SOAR
The Exabeam Security Operations Platform offers built-in SOAR capabilities including automation management, pre-built playbooks, and a no-code playbook editor. Together, they simplify routine tasks and accelerate resolution.
AUTOMATION MANAGEMENT
Simplify and automate critical workflows
Manage and configure automation rules and triggers for the Exabeam Security Operations Platform. Centralize management of automation workflows for faster threat detection, investigation, and response (TDIR).
ACCELERATE THE RESPONSE
Streamline incident management
Speed time to resolution with predefined playbooks, simplified process documentation, and standardized actions. View, disable, or clone playbooks for easy customization and repeatability.

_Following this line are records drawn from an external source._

FN3K
Homo sapiens, Harmonizome dataset Pathway Commons Protein-Protein Interactions

fructosamine 3 kinase. A high concentration of glucose can result in non-enzymatic oxidation of proteins by reaction of glucose and lysine residues (glycation). Proteins modified in this way, fructosamines, are less active or functional. This gene encodes an enzyme which catalyzes the phosphorylation of fructosamines which may result in deglycation. [provided by RefSeq, Feb 2012] (NCBI Entrez Gene Database, 64122)

Link: http://www.ncbi.nlm.nih.gov/gene/64122
Set type: interacting protein
Association: protein-protein associations from low-throughput or high-throughput protein-protein interaction data
Measurement: association by data aggregation

Genes (44):
- PPP2R5E (protein phosphatase 2 regulatory subunit B'epsilon)
- PDLIM5 (PDZ and LIM domain 5)
- PLCB2 (phospholipase C beta 2)
- NPM1 (nucleophosmin 1)
- JAK3 (Janus kinase 3)
- UBASH3A (ubiquitin associated and SH3 domain containing A)
- IRS4 (insulin receptor substrate 4)
- INSL6 (insulin like 6)
- MAP3K1 (mitogen-activated protein kinase kinase kinase 1)
- ALK (ALK receptor tyrosine kinase)
- SH3GL3 (SH3 domain containing GRB2 like 3, endophilin A3)
- EPHB3 (EPH receptor B3)
- LMNB1 (lamin B1)
- PIK3R2 (phosphoinositide-3-kinase regulatory subunit 2)
- KRT74 (keratin 74)
- MEP1B (meprin A subunit beta)
- KRT18 (keratin 18)
- ITK (IL2 inducible T cell kinase)
- DGKZ (diacylglycerol kinase zeta)
- IRF7 (interferon regulatory factor 7)
- RAB35 (RAB35, member RAS oncogene family)
- PTPRK (protein tyrosine phosphatase receptor type K)
- JAK2 (Janus kinase 2)
- EIF4B (eukaryotic translation initiation factor 4B)
- CDK13 (cyclin dependent kinase 13)
- MARK1 (microtubule affinity regulating kinase 1)
- MAPK8IP3 (mitogen-activated protein kinase 8 interacting protein 3)
- SOCS5 (suppressor of cytokine signaling 5)
- PLCG1 (phospholipase C gamma 1)
- STAT3 (signal transducer and activator of transcription 3)
- MAP3K5 (mitogen-activated protein kinase kinase kinase 5)
- EPHA1 (EPH receptor A1)
- MYLK (myosin light chain kinase)
- SMC6 (structural maintenance of chromosomes 6)
- MAP2K7 (mitogen-activated protein kinase kinase 7)
- MTIF2 (mitochondrial translational initiation factor 2)
- ITPR3 (inositol 1,4,5-trisphosphate receptor type 3)
- RAD17 (RAD17 checkpoint clamp loader component)
- SOCS1 (suppressor of cytokine signaling 1)
- MAP2K4 (mitogen-activated protein kinase kinase 4)
- ARHGAP9 (Rho GTPase activating protein 9)
- GAK (cyclin G associated kinase)
- PDX1 (pancreatic and duodenal homeobox 1)
- CENPF (centromere protein F)
TPTEP1 TPX2 TRA2A TRA2B TRABD TRABD-AS1 TRABD2B TRAC TRADD TRAF1 TRAF2 TRAF3 TRAF3IP2 TRAF3IP2-AS1 TRAF3IP3 TRAF4 TRAF5 TRAF6 TRAF7 TRAFD1 TRAIP TRAJ1 TRAJ10 TRAJ11 TRAJ12
TRAJ17 TRAJ2 TRAJ22 TRAJ23 TRAJ26 TRAJ27 TRAJ28 TRAJ29 TRAJ30 TRAJ31 TRAJ32 TRAJ33 TRAJ35 TRAJ36 TRAJ39 TRAJ41 TRAJ42 TRAJ44 TRAJ47 TRAJ48 TRAJ49 TRAJ5 TRAJ50 TRAJ52 TRAJ53
TRAJ54 TRAJ55 TRAJ56 TRAJ57 TRAJ59 TRAJ6 TRAJ60 TRAJ61 TRAJ7 TRAK1 TRAK2 TRAM1 TRAM1L1 TRAM2 TRAM2-AS1 TRANK1 TRAP1 TRAPPC1 TRAPPC10 TRAPPC11 TRAPPC12 TRAPPC13 TRAPPC14 TRAPPC2 TRAPPC2B
TRAPPC2L TRAPPC3 TRAPPC3L TRAPPC4 TRAPPC5 TRAPPC6A TRAPPC6B TRAPPC8 TRAPPC9 TRAT1 TRAV10 TRAV12-1 TRAV12-2 TRAV12-3 TRAV13-1 TRAV13-2 TRAV14DV4 TRAV18 TRAV2 TRAV20 TRAV21 TRAV22 TRAV26-1 TRAV3 TRAV32
TRAV36DV7 TRAV39 TRAV4 TRAV40 TRAV41 TRAV5 TRAV6 TRAV8-2 TRAV8-4 TRAV8-6 TRAV9-2 TRBC1 TRBC2 TRBJ2-1 TRBJ2-2 TRBJ2-3 TRBJ2-4 TRBJ2-5 TRBJ2-6 TRBJ2-7 TRBV10-3 TRBV11-1 TRBV12-1 TRBV12-2 TRBV13
TRBV14 TRBV18 TRBV2 TRBV20-1 TRBV20OR9-2 TRBV21OR9-2 TRBV23-1 TRBV23OR9-2 TRBV24OR9-2 TRBV26OR9-2 TRBV28 TRBV29-1 TRBV29OR9-2 TRBV3-1 TRBV30 TRBV4-1 TRBV5-1 TRBV5-3 TRBV5-4 TRBV5-5 TRBV5-6 TRBV5-7 TRBV6-1 TRBV6-3 TRBV6-6
TRBV6-7 TRBV6-8 TRBV7-2 TRBV7-3 TRBV7-4 TRBV7-5 TRBV7-6 TRBV7-7 TRBV7-9 TRBV8-1 TRCG1P TRCR1 TRD-AS1 TRDD3 TRDMT1 TRDN-AS1 TRDV2 TREH TREM1 TREM2 TREML1 TREML2 TREML4 TRERF1 TREX1
TREX2 TRG-AS1 TRGV1 TRGV10 TRGV2 TRGV3 TRGV4 TRGV5 TRGV5P TRGV7 TRGV8 TRGV9 TRGVB TRH TRHDE TRIAP1 TRIB1 TRIB2 TRIB3 TRIDDENT TRIL TRIM11 TRIM11-AS1 TRIM13 TRIM14
TRIM15 TRIM16 TRIM16L TRIM17 TRIM2 TRIM21 TRIM22 TRIM23 TRIM24 TRIM25 TRIM26 TRIM27 TRIM28 TRIM29 TRIM3 TRIM31 TRIM32 TRIM33 TRIM34 TRIM35 TRIM36 TRIM37 TRIM38 TRIM39 TRIM4
TRIM40 TRIM41 TRIM44 TRIM45 TRIM46 TRIM47 TRIM5 TRIM50 TRIM51 TRIM52 TRIM54 TRIM55 TRIM56 TRIM58 TRIM59 TRIM59-IFT80 TRIM6 TRIM6-TRIM34 TRIM61 TRIM62 TRIM65 TRIM66 TRIM67 TRIM67-AS1 TRIM68
TRIM69 TRIM7 TRIM71 TRIM72 TRIM8 TRIM80P TRIM9 TRIML1 TRIML2 TRIO TRIOBP TRIP10 TRIP11 TRIP12 TRIP13 TRIP4 TRIP6 TRIQK TRIR TRIT1 TRMO TRMT1 TRMT10A TRMT10B TRMT10BP1
TRMT10C TRMT11 TRMT112 TRMT112P2 TRMT112P5 TRMT112P8 TRMT13 TRMT1L TRMT2A TRMT2B TRMT44 TRMT5 TRMT6 TRMT61A TRMT61B TRMT9B TRMU TRNAU1AP TRNP1 TRNT1 TRO TROAP TROAP-AS1 TRPA1 TRPC1
TRPC2 TRPC3 TRPC4 TRPC4AP TRPC6 TRPC6P1 TRPC6P3 TRPC6P5 TRPC6P7 TRPC7 TRPC7-AS1 TRPM1 TRPM2 TRPM3 TRPM4 TRPM5 TRPM6 TRPM7 TRPM8 TRPS1 TRPT1 TRPV1 TRPV2 TRPV3 TRPV4
TRPV6 TRRAP TRUB1 TRUB2 TSACC TSBP1 TSC1 TSC2 TSC22D1 TSC22D1-AS1 TSC22D2 TSC22D3 TSC22D4 TSEN15 TSEN2 TSEN34 TSEN54 TSFM TSG101 TSGA10 TSGA10IP TSHB TSHR TSHZ1 TSHZ2
TSHZ3 TSKS TSKU TSKU-AS1 TSLIG1 TSLIG2 TSLIG3B TSLIG3C TSLP TSN TSNARE1 TSNAX TSNAX-DISC1 TSNAX-DT TSNAXIP1 TSPAN1 TSPAN10 TSPAN11 TSPAN12 TSPAN13 TSPAN14 TSPAN15 TSPAN16 TSPAN17 TSPAN18
TSPAN19 TSPAN2 TSPAN3 TSPAN31 TSPAN32 TSPAN33 TSPAN4 TSPAN5 TSPAN6 TSPAN7 TSPAN8 TSPAN9 TSPEAR TSPEAR-AS1 TSPO TSPOAP1 TSPOAP1-AS1 TSPY14P TSPY26P TSPYL1 TSPYL2 TSPYL4 TSPYL5 TSPYL6 TSR1
TSR2 TSR3 TSSC2 TSSC4 TSSK1B TSSK2 TSSK3 TSSK4 TSSK5P TSSK6 TST TSTD1 TSTD2 TSTD3 TTBK1 TTBK2 TTC1 TTC12 TTC12-DT TTC13 TTC14 TTC14-DT TTC16 TTC17 TTC19
TTC21A TTC21B TTC22 TTC23 TTC23-AS1 TTC23L TTC23L-AS1 TTC24 TTC27 TTC28 TTC28-AS1 TTC29 TTC3 TTC3-AS1 TTC31 TTC32 TTC33 TTC34 TTC36 TTC36-AS1 TTC38 TTC39A TTC39A-AS1 TTC39B TTC39C
TTC39C-AS1 TTC4 TTC41P TTC5 TTC6 TTC7A TTC7B TTC7B-AS1 TTC7B-AS2 TTC8 TTC9 TTC9-DT TTC9B TTC9C TTF1 TTF2 TTI1 TTI2 TTK TTL TTLL1 TTLL10 TTLL10-AS1 TTLL11 TTLL11-IT1
TTLL12 TTLL13 TTLL2 TTLL3 TTLL4 TTLL5 TTLL6 TTLL7 TTLL7-IT1 TTLL8 TTLL9 TTN TTPA TTPAL TTR TTTY14 TTYH1 TTYH2 TTYH3 TUB TUBA1A TUBA1B TUBA1C TUBA3C TUBA3D
TUBA3FP TUBA3GP TUBA4A TUBA4B TUBA8 TUBAL3 TUBAP1 TUBAP10 TUBAP11 TUBAP13 TUBAP14 TUBAP2 TUBAP4 TUBB TUBB1 TUBB2A TUBB2B TUBB3 TUBB4A TUBB4B TUBB4BP2 TUBB6 TUBB8 TUBB8P1 TUBB8P3
TUBB8P4 TUBB8P8 TUBD1 TUBE1 TUBG1 TUBG1P TUBG2 TUBGCP2 TUBGCP3 TUBGCP4 TUBGCP5 TUBGCP6 TUFM TUFT1 TUG1 TULP1 TULP2 TULP3 TULP4 TUNAR TUSC1 TUSC2 TUSC3 TUT1 TUT4
TUT7 TVP23A TVP23B TVP23C TVP23C-CDRT4 TWF1 TWF2 TWF2-DT TWIST1 TWIST2 TWNK TWSG1 TWSG1-DT TXK TXLNA TXLNB TXLNG TXLNGY TXN TXN2 TXNDC11 TXNDC12 TXNDC15 TXNDC16 TXNDC17
TXNDC2 TXNDC5 TXNDC9 TXNDC9P1 TXNIP TXNL1 TXNL4A TXNL4B TXNRD1 TXNRD1-AS1 TXNRD2 TXNRD3 TYK2 TYMP TYMS TYMSP2 TYRO3 TYROBP TYSND1 TYW1 TYW1B TYW2 TYW3 TYW5 TZMP1
U2AF1 U2AF1L4 U2AF2 U2SURP U2SURP-AS1 U47924.1 U47924.2 U47924.3 U6 U62317.1 U62317.3 U62631.1 U7 U73169.1 U95743.1 UACA UAP1 UAP1L1 UBA1 UBA2 UBA3 UBA5 UBA52 UBA6 UBA6-DT
UBA7 UBAC1 UBAC2 UBAC2-AS1 UBALD1 UBALD2 UBAP1 UBAP1L UBAP2 UBAP2L UBASH3A UBASH3B UBB UBC UBE2A UBE2B UBE2C UBE2CP2 UBE2D1 UBE2D2 UBE2D3 UBE2D4 UBE2DNL UBE2E1 UBE2E2
UBE2E2-DT UBE2E3 UBE2F UBE2F-SCLY UBE2FP3 UBE2G1 UBE2G2 UBE2H UBE2I UBE2I-AS1 UBE2J1 UBE2J2 UBE2K UBE2L3 UBE2L5 UBE2L6 UBE2M UBE2N UBE2O UBE2Q1 UBE2Q1-AS1 UBE2Q2 UBE2Q2P1 UBE2Q2P11 UBE2Q2P13
UBE2Q2P6 UBE2Q2P9 UBE2QL1 UBE2R2 UBE2R2-AS1 UBE2S UBE2T UBE2V1 UBE2V1P16 UBE2V1P4 UBE2V1P5 UBE2V1P6 UBE2V2 UBE2V2P4 UBE2W UBE2WP1 UBE2Z UBE3A UBE3B UBE3C UBE3D UBE4A UBE4B UBFD1 UBIAD1
UBL3 UBL4A UBL4B UBL5 UBL5P1 UBL5P4 UBL7 UBL7-DT UBLCP1 UBN1 UBN2 UBOX5 UBOX5-AS1 UBP1 UBQLN1 UBQLN1-AS1 UBQLN2 UBQLN3 UBQLN4 UBR1 UBR2 UBR3 UBR4 UBR5 UBR7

EFFICIENT MITIGATION OF THREATS
Improve workflows by automating processes
Set up automated workflows to triage alerts, escalate cases, gather context, and initiate response actions. Automated workflows enable analysts to quickly address common threats, minimizing investigation time.
SIMPLIFY EDITING
Standardize response actions without writing code
Easily define alert triggers, conditions, and actions with an easy-to-use, no-code playbook experience. An intuitive interface makes it simple to create and update playbooks with just a few clicks—no scripting required.
INTEGRATED CASE MANAGEMENT
Orchestrate actions from a unified work environment
Organize and automate from a single platform. Integrate with collaboration and case management solutions. Tailor use cases to your organization’s unique needs for a more efficient, error-resilient response.

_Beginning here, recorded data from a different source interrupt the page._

hsa-miR-3191-3p, hsa-miR-548av-3p, hsa-miR-376a-2-5p, hsa-miR-6884-3p, hsa-miR-3614-3p, hsa-miR-6817-3p, hsa-miR-515-5p, hsa-miR-376b-3p, hsa-miR-5703, hsa-miR-487a-5p, hsa-miR-3659, hsa-miR-4658, hsa-miR-4693-3p, hsa-miR-8083, hsa-miR-1271-5p, hsa-miR-4663, hsa-miR-450a-2-3p, hsa-miR-186-3p, hsa-miR-6783-3p, hsa-miR-6824-3p, hsa-miR-181c-3p, hsa-miR-379-3p, hsa-miR-5007-5p, hsa-miR-3665, hsa-miR-5087,
hsa-miR-548h-3p, hsa-miR-421, hsa-miR-3936, hsa-miR-33b-5p, hsa-miR-1915-3p, hsa-miR-3689b-3p, hsa-miR-760, hsa-miR-6069, hsa-miR-4769-5p, hsa-miR-6766-3p, hsa-miR-129-2-3p, hsa-miR-215-3p, hsa-miR-5186, hsa-miR-599, hsa-miR-4726-5p, hsa-miR-1225-3p, hsa-miR-8062, hsa-miR-7974, hsa-miR-8053, hsa-miR-4650-5p, hsa-miR-150-5p, hsa-miR-363-5p, hsa-miR-302c-3p, hsa-miR-4802-3p, hsa-miR-8088,
hsa-miR-4436b-3p, hsa-miR-4695-5p, hsa-miR-6807-5p, hsa-miR-548b-3p, hsa-miR-6843-3p, hsa-miR-4310, hsa-miR-29b-2-5p, hsa-miR-1-3p, hsa-miR-4328, hsa-miR-4781-3p, hsa-miR-767-3p, hsa-miR-452-5p, hsa-miR-3165, hsa-miR-128-3p, hsa-miR-4534, hsa-miR-888-3p, hsa-miR-4662a-3p, hsa-miR-6790-5p, hsa-miR-4260, hsa-miR-6501-5p, hsa-miR-516b-5p, hsa-miR-8079, hsa-miR-496, hsa-miR-1295b-5p, hsa-miR-4683,
hsa-miR-4279, hsa-miR-6835-3p, hsa-miR-6783-5p, hsa-miR-6721-5p, hsa-miR-4294, hsa-miR-488-5p, hsa-miR-3529-5p, hsa-miR-518f-3p, hsa-miR-3614-5p, hsa-miR-6507-5p, hsa-miR-6741-3p, hsa-miR-2355-3p, hsa-miR-504-5p, hsa-miR-527, hsa-miR-4432, hsa-miR-4668-5p, hsa-miR-6788-5p, hsa-miR-3935, hsa-miR-30c-1-3p, hsa-miR-6801-5p, hsa-miR-4788, hsa-miR-8067, hsa-miR-6822-5p, hsa-miR-6786-5p, hsa-miR-3680-3p,
hsa-miR-629-3p, hsa-miR-30d-3p, hsa-miR-4676-5p, hsa-miR-5192, hsa-let-7a-2-3p, hsa-miR-497-3p, hsa-miR-4655-5p, hsa-miR-574-5p, hsa-miR-3143, hsa-miR-3171, hsa-miR-6830-5p, hsa-miR-6864-3p, hsa-miR-6764-5p, hsa-miR-658, hsa-miR-193a-3p, hsa-miR-6819-5p, hsa-miR-196a-5p, hsa-miR-6722-3p, hsa-miR-6757-3p, hsa-miR-582-3p, hsa-miR-660-3p, hsa-miR-4755-5p, hsa-miR-3147, hsa-miR-576-5p, hsa-miR-3138,
hsa-miR-4418, hsa-miR-4455, hsa-miR-6134, hsa-miR-4536-5p, hsa-miR-5701, hsa-miR-204-5p, hsa-miR-4519, hsa-miR-552-5p, hsa-miR-92a-1-5p, hsa-miR-3649, hsa-miR-3185, hsa-miR-3605-5p, hsa-miR-6797-5p, hsa-miR-4486, hsa-miR-1247-3p, hsa-miR-18a-5p, hsa-miR-512-5p, hsa-miR-6507-3p, hsa-miR-8063, hsa-miR-4426, hsa-miR-1249-5p, hsa-miR-455-3p, hsa-miR-3124-3p, hsa-miR-4457, hsa-miR-557,
hsa-miR-6715b-3p, hsa-miR-335-5p, hsa-miR-3183, hsa-miR-1908-3p, hsa-miR-5691, hsa-miR-1265, hsa-miR-323b-5p, hsa-miR-548d-3p, hsa-miR-365b-3p, hsa-miR-1205, hsa-miR-30e-5p, hsa-miR-5700, hsa-miR-4704-3p, hsa-miR-4675, hsa-miR-524-3p, hsa-miR-4775, hsa-miR-362-3p, hsa-miR-7159-5p, hsa-miR-4764-3p, hsa-miR-378j, hsa-miR-7159-3p, hsa-miR-6081, hsa-miR-3923, hsa-miR-6511a-5p, hsa-miR-519b-3p,
hsa-miR-187-5p, hsa-miR-4747-5p, hsa-miR-2682-5p, hsa-miR-3184-5p, hsa-miR-561-5p, hsa-miR-197-3p, hsa-miR-520f-3p, hsa-miR-5698, hsa-miR-6798-3p, hsa-miR-4472, hsa-miR-6789-5p, hsa-miR-3180, hsa-miR-106a-3p, hsa-miR-4668-3p, hsa-miR-200b-5p, hsa-miR-6512-5p, hsa-miR-523-5p, hsa-miR-4774-5p, hsa-miR-4769-3p, hsa-miR-7161-5p, hsa-miR-520a-5p, hsa-miR-548f-5p, hsa-miR-6856-5p, hsa-miR-4714-5p, hsa-miR-5003-5p,
hsa-miR-2277-5p, hsa-miR-423-3p, hsa-miR-3127-3p, hsa-miR-151a-5p, hsa-miR-6762-3p, hsa-miR-548k, hsa-miR-5688, hsa-miR-4713-3p, hsa-miR-200a-3p, hsa-miR-634, hsa-miR-8485, hsa-miR-3646, hsa-miR-6737-5p, hsa-miR-4482-3p, hsa-miR-451b, hsa-miR-3115, hsa-miR-1324, hsa-miR-5000-3p, hsa-miR-4684-5p, hsa-miR-6086, hsa-miR-648, hsa-miR-544b, hsa-miR-1237-3p, hsa-miR-208b-3p, hsa-miR-149-3p,
hsa-miR-3672, hsa-miR-6739-5p, hsa-miR-520h, hsa-miR-1587, hsa-miR-1180-3p, hsa-miR-892a, hsa-miR-4469, hsa-miR-144-3p, hsa-miR-411-5p, hsa-miR-3689d, hsa-miR-7106-3p, hsa-miR-3622b-3p, hsa-miR-1179, hsa-miR-146b-5p, hsa-miR-873-5p, hsa-miR-4782-3p, hsa-miR-6720-5p, hsa-miR-369-3p, hsa-miR-7843-5p, hsa-miR-548ab, hsa-miR-5011-3p, hsa-miR-16-1-3p, hsa-miR-3065-3p, hsa-let-7g-3p, hsa-miR-296-3p,
hsa-miR-1251-3p, hsa-miR-885-5p, hsa-miR-5010-3p, hsa-miR-7155-5p, hsa-miR-5692b, hsa-miR-6729-3p, hsa-miR-338-5p, hsa-miR-363-3p, hsa-miR-579-3p, hsa-miR-875-5p, hsa-miR-4456, hsa-miR-223-3p, hsa-miR-34a-5p, hsa-miR-5047, hsa-miR-6780b-3p, hsa-miR-4722-5p, hsa-miR-548ah-5p, hsa-miR-100-5p, hsa-miR-6820-3p, hsa-miR-6732-5p, hsa-miR-103a-3p, hsa-miR-302d-3p, hsa-miR-432-3p, hsa-miR-214-3p, hsa-miR-7108-3p,
hsa-miR-16-5p, hsa-miR-577, hsa-miR-8060, hsa-miR-483-5p, hsa-miR-2053, hsa-miR-193b-5p, hsa-miR-331-5p, hsa-miR-2276-5p, hsa-miR-6802-3p, hsa-miR-449c-5p, hsa-miR-2909, hsa-miR-6745, hsa-miR-3928-3p, hsa-miR-455-5p, hsa-miR-545-3p, hsa-miR-548ap-3p, hsa-miR-500b-3p, hsa-miR-4538, hsa-miR-4303, hsa-miR-6778-3p, hsa-miR-6835-5p, hsa-miR-548n, hsa-miR-580-3p, hsa-miR-1307-3p, hsa-miR-661,
hsa-miR-4712-3p, hsa-miR-8082, hsa-miR-4282, hsa-miR-585-3p, hsa-miR-3140-3p, hsa-miR-4425, hsa-miR-4650-3p, hsa-miR-203a-5p, hsa-miR-5583-3p, hsa-miR-1302, hsa-miR-5588-3p, hsa-miR-4733-5p, hsa-miR-27a-3p, hsa-miR-4723-3p, hsa-miR-548j-3p, hsa-miR-15b-5p, hsa-miR-6812-5p, hsa-miR-15a-5p, hsa-miR-6515-3p, hsa-miR-31-3p, hsa-miR-3934-5p, hsa-miR-8075, hsa-miR-5585-3p, hsa-miR-4677-5p, hsa-miR-3691-5p,
hsa-miR-6797-3p, hsa-miR-487b-3p, hsa-miR-183-5p, hsa-miR-627-3p, hsa-miR-6792-3p, hsa-miR-3925-5p, hsa-miR-6849-5p, hsa-miR-425-5p, hsa-miR-4443, hsa-miR-6816-3p, hsa-miR-6870-5p, hsa-miR-4782-5p, hsa-miR-6773-3p, hsa-miR-4473, hsa-miR-4483, hsa-miR-8064, hsa-miR-423-5p, hsa-miR-646, hsa-miR-4697-5p, hsa-miR-6722-5p, hsa-miR-3157-5p, hsa-miR-6514-3p, hsa-miR-769-3p, hsa-miR-378a-3p, hsa-miR-6742-3p,
hsa-miR-299-5p, hsa-miR-520d-5p, hsa-miR-935, hsa-miR-519d-3p, hsa-miR-3129-3p, hsa-miR-3671, hsa-miR-4497, hsa-miR-7515, hsa-miR-4476, hsa-miR-4694-5p, hsa-miR-4803, hsa-miR-208a-5p, hsa-miR-513a-3p, hsa-miR-20a-3p, hsa-miR-548aw, hsa-miR-4677-3p, hsa-miR-5000-5p, hsa-miR-4467, hsa-miR-508-5p, hsa-miR-219b-3p, hsa-miR-125a-3p, hsa-miR-3675-3p, hsa-miR-6502-5p, hsa-miR-1260b, hsa-miR-7111-3p,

3 key capabilities of SOAR
SOAR tools provide the following three capabilities that help Security Operations Centers (SOCs) respond to incidents more effectively.
Orchestration
Orchestration is the ability to coordinate decision making and automate response actions based on an assessment of risks and environmental states.
SOAR tools can accomplish this by integrating with other security solutions in a way that allows them to “pull” data and also “drive” proactive actions. SOAR provides a generic interface that allows analysts to define actions on security tools and IT systems without being experts in those systems or their APIs.
An example of orchestration: processing a suspicious email.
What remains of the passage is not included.